A technical interview is one of the most important factors in recruiting for software engineering positions. The reason for that is quite obvious — it checks what we need from programmers: the ability to solve problems, knowledge of data structures and algorithms, communication skills, etc. On the Internet, you can find countless typical interview questions for all languages and levels. However, since I started conducting technical interviews I’m still surprised by how a small number of people prepare for a technical interview. And I mean a whole interview — not only how to code some lines in a given programming language. Even a few hours spent on preparations can have a huge impact on the results and open for you a door for a dream job. So why do so many people neglect it? I believe some of them just don’t know how to prepare. If you are in that group — don’t worry! Below you can find some of my subjective tips on how to easily prepare for technical interviews and increase your chances of getting a good job. Interested? Let’s start with actions you can take before an interview.
Plans are nothing, planning is everything” ~Dwight D. Eisenhower
“Plans are nothing, planning is everything” — those words said by Dwight D. Eisenhower are still actual, even today, many years after his death. For obvious reasons you don’t know which exact question will be asked during your interview or which data structure will be needed to solve a problem. Nevertheless, you can (and you should) prepare yourself before an interview. There are many websites with typical programming tasks where you can practice — like Hackerrank or Leetcode. There are awesome, but the majority of candidates already know how to use them so I will not describe them in detail in that article. It’s enough to mention they contain many programming/algorithmic problems in different programming languages and on different levels. You can practice problem-solving on them writing your code in an interactive workspace and checking solutions via automated tests. If you don’t know them yet, you definitely should try them! You can also check the “Cracking the coding interview” book written by Gayle Laakmann McDowell where you can also find a lot of interesting problems and solutions for them. However, in this article, I will focus on (unfortunately) less known actions you can take before the interview.

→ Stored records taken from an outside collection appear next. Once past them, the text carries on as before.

AGORA2 Enterococcus faecium LCT EF128: Fatty acid oxidation
Organism: Enterococcus faecium LCT EF128
14 reactions and 9 genes.

1. O-Acylcarnitine acylhydrolase (ACAH)
   H2O + O-Acylcarnitine ⇌ R total + L-Carnitine + H+  (cytosol)
   Genes: Y7G_RS0110455

2. Acetyl Coenzyme A Acp Transacylase (ACOATA), EC 2.3.1.38
   acyl carrier protein + Acetyl-CoA ⇌ Acetyl-ACP + CoA  (cytosol)
   Genes: Y7G_RS0108740 and Y7G_RS0108720
   MetaNetX MNXR35617

3. fatty-acid-CoA thioesterase (hexadecanoate) (FACOAE160), EC 3.1.2.2, 3.1.2.22
   H2O + Palmitoyl-CoA (n-C16:0CoA) → CoA + H+ + Hexadecanoate (n-C16:0)  (cytosol)
   Genes: WP_002289317.1
   Rhea 16648; KEGG R01274; MetaNetX MNXR99131

4. fatty-acid-CoA thioesterase (octadecanoate) (FACOAE180), EC 3.1.2.2
   H2O + Stearoyl-CoA (n-C18:0CoA) → CoA + H+ + octadecanoate (n-C18:0)  (cytosol)
   Genes: WP_002289317.1
   Rhea 30142; KEGG R08174; MetaNetX MNXR99133

5. fatty-acid-CoA thioesterase (octadecenoate) (FACOAE181)
   H2O + Octadecenoyl-CoA (n-C18:1CoA) → CoA + H+ + octadecenoate (n-C18:1)  (cytosol)
   Genes: WP_002289317.1
   MetaNetX MNXR99134

6. Palmitoyl Coenzyme A Hydrolase (HMR_0350), EC 3.1.2.2
   H2O + alpha-Linolenoyl-CoA → CoA + H+ + alpha-linolenate  (cytosol)
   Genes: WP_002289317.1

7. Palmitoyl Coenzyme A Hydrolase (HMR_0362), EC 3.1.2.2
   H2O + timnodonyl coenzyme A → CoA + H+ + timnodonic acid C20:5, n-3  (cytosol)
   Genes: WP_002289317.1

8. Palmitoyl Coenzyme A Hydrolase (HMR_0378), EC 3.1.2.2
   cervonyl coenzyme A + H2O → CoA + cervonic acid, C22:6 n-3 + H+  (cytosol)
   Genes: WP_002289317.1

9. Palmitoyl Coenzyme A Hydrolase (HMR_0398), EC 3.1.2.2
   H2O + linoleic coenzyme A → CoA + H+ + linoleate  (cytosol)
   Genes: WP_002289317.1

10. Palmitoyl Coenzyme A Hydrolase (HMR_0402), EC 3.1.2.2
   H2O + gamma-linolenoyl-CoA(4-) → CoA + H+ + gamma-linolenate  (cytosol)
   Genes: WP_002289317.1

11. Palmitoyl Coenzyme A Hydrolase (HMR_0406), EC 3.1.2.2
   dihomo-gamma-linolenyl coenzyme A + H2O → CoA + dihomo-gamma-linolenic acid (n-6) + H+  (cytosol)
   Genes: WP_002289317.1

12. Palmitoyl Coenzyme A Hydrolase (HMR_0410), EC 3.1.2.2
   arachidonoyl-CoA(4-) + H2O → arachidonate + CoA + H+  (cytosol)
   Genes: WP_002289317.1

13. Malonyl Coenzyme A-Acp Transacylase (MCOATA), EC 2.3.1.85
   acyl carrier protein + Malonyl-CoA ⇌ CoA + Malonyl-[acyl-carrier protein]  (cytosol)
   Genes: Y7G_RS0108730 or WP_002287616.1 or Y7G_RS0101680
   MetaNetX MNXR35619

14. Palmitoyl-CoA:retinol O-acyltransferase (PCOAAT)
   O2 + Palmitoyl-CoA (n-C16:0CoA) + All-trans-Retinol → Retinyl Palmitate + CoA + H2O  (cytosol)
   Genes: WP_002291445.1 or Y7G_RS0103170

Genes: Y7G_RS0110455, Y7G_RS0108740, Y7G_RS0108720, WP_002289317.1, Y7G_RS0108730, WP_002287616.1, Y7G_RS0101680, WP_002291445.1, Y7G_RS0103170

A mock interview is probably the most beneficial thing you can do before your real meeting at the company. It’s nothing else but conducting a “test” interview where the stake is not a job offer but the rest should be as similar to a normal one as possible. So you have an interviewer (ideally someone with bigger experience than you), time limit (about 1 hour), and task to solve and/or technical questions to answer. You both should behave the same way as during a normal interview — so no breaks, no repeats, no inside jokes, no friend’s tips. In the end, the interviewer should give you feedback — what was good and what areas you can still improve — it is an invaluable benefit of that method. What is more, you can practice how you behave in given situations and understand what you can expect. In effect, your stress level during the real interview should be lower as your brain has already “seen” a situation like that and know how to react. Sadly, it’s also the most difficult to conduct one from my tips. Why? Because you need help from a real person here and you both have to spend some time on preparations and conducting the meeting. However, if it’s only possible I strongly encourage you to test it — especially if you are at the beginning of your career and you don’t have much experience with recruiting processes.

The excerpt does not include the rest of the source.